About this task —
The reply should be a single number: the count of lines below that contain the word "stink".

Records for the exercise —
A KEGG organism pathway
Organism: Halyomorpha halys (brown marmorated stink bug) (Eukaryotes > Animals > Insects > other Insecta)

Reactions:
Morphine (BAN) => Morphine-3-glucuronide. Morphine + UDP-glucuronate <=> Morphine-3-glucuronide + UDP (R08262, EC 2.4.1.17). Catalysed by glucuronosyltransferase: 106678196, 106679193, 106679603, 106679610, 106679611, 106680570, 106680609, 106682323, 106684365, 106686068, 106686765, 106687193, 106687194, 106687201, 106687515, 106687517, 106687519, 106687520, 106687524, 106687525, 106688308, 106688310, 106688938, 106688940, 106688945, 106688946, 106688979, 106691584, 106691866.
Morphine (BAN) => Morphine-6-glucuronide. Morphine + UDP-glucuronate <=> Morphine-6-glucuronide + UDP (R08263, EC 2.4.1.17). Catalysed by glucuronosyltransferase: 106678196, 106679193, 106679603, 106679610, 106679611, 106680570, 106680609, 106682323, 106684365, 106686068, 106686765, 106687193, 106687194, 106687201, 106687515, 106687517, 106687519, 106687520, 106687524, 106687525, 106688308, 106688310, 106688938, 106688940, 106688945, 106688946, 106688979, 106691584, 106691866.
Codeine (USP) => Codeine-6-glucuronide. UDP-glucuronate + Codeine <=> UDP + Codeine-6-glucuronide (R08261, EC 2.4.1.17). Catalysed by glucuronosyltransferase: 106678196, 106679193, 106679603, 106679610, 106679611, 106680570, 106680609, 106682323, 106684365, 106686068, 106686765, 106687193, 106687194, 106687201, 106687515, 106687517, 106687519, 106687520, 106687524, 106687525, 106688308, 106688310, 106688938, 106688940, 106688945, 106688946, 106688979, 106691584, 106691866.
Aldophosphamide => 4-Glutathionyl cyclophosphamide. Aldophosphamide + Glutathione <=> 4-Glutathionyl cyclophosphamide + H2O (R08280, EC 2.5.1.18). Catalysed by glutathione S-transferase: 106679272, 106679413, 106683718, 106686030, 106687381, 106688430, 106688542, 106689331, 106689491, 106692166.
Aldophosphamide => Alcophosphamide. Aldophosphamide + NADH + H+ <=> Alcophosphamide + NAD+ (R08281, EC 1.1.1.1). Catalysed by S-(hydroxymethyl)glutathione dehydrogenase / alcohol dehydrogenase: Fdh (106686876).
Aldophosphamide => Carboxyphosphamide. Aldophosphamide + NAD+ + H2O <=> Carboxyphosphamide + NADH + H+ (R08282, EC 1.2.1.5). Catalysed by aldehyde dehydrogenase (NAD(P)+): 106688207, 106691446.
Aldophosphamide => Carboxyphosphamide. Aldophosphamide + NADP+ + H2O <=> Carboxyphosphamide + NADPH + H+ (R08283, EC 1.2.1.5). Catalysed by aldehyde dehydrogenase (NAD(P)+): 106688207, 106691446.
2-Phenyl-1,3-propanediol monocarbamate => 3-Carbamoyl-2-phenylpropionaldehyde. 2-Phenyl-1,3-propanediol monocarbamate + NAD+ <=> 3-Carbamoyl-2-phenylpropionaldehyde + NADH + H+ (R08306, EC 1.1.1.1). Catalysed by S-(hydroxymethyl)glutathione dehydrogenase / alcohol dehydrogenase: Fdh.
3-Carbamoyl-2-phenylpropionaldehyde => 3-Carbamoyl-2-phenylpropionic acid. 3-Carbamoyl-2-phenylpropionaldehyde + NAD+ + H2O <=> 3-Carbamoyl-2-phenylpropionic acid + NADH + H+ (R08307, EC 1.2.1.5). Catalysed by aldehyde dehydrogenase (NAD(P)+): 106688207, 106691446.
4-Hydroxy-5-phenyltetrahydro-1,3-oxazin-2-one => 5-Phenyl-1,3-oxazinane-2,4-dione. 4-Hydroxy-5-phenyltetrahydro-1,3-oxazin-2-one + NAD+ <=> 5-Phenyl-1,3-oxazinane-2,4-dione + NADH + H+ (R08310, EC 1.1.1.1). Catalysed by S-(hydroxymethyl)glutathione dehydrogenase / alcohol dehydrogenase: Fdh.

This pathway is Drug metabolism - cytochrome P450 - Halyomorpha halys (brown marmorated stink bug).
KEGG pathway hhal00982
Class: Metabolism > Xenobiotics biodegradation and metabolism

Completed task —
2